### WHAT TO PRODUCE
All lines from the one with "AGPAT4 BAG5 C1orf198" through the final line of the records below must be written out exactly, with no other text.

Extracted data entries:
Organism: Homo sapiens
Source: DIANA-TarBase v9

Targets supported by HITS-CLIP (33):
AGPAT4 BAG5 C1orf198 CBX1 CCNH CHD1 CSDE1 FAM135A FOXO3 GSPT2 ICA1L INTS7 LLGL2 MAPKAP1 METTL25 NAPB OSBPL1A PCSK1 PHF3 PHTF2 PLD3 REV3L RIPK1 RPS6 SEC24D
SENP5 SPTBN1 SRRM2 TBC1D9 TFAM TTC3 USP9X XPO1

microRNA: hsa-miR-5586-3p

### SOLUTION FOR THIS TASK
AGPAT4 BAG5 C1orf198 CBX1 CCNH CHD1 CSDE1 FAM135A FOXO3 GSPT2 ICA1L INTS7 LLGL2 MAPKAP1 METTL25 NAPB OSBPL1A PCSK1 PHF3 PHTF2 PLD3 REV3L RIPK1 RPS6 SEC24D
SENP5 SPTBN1 SRRM2 TBC1D9 TFAM TTC3 USP9X XPO1

microRNA: hsa-miR-5586-3p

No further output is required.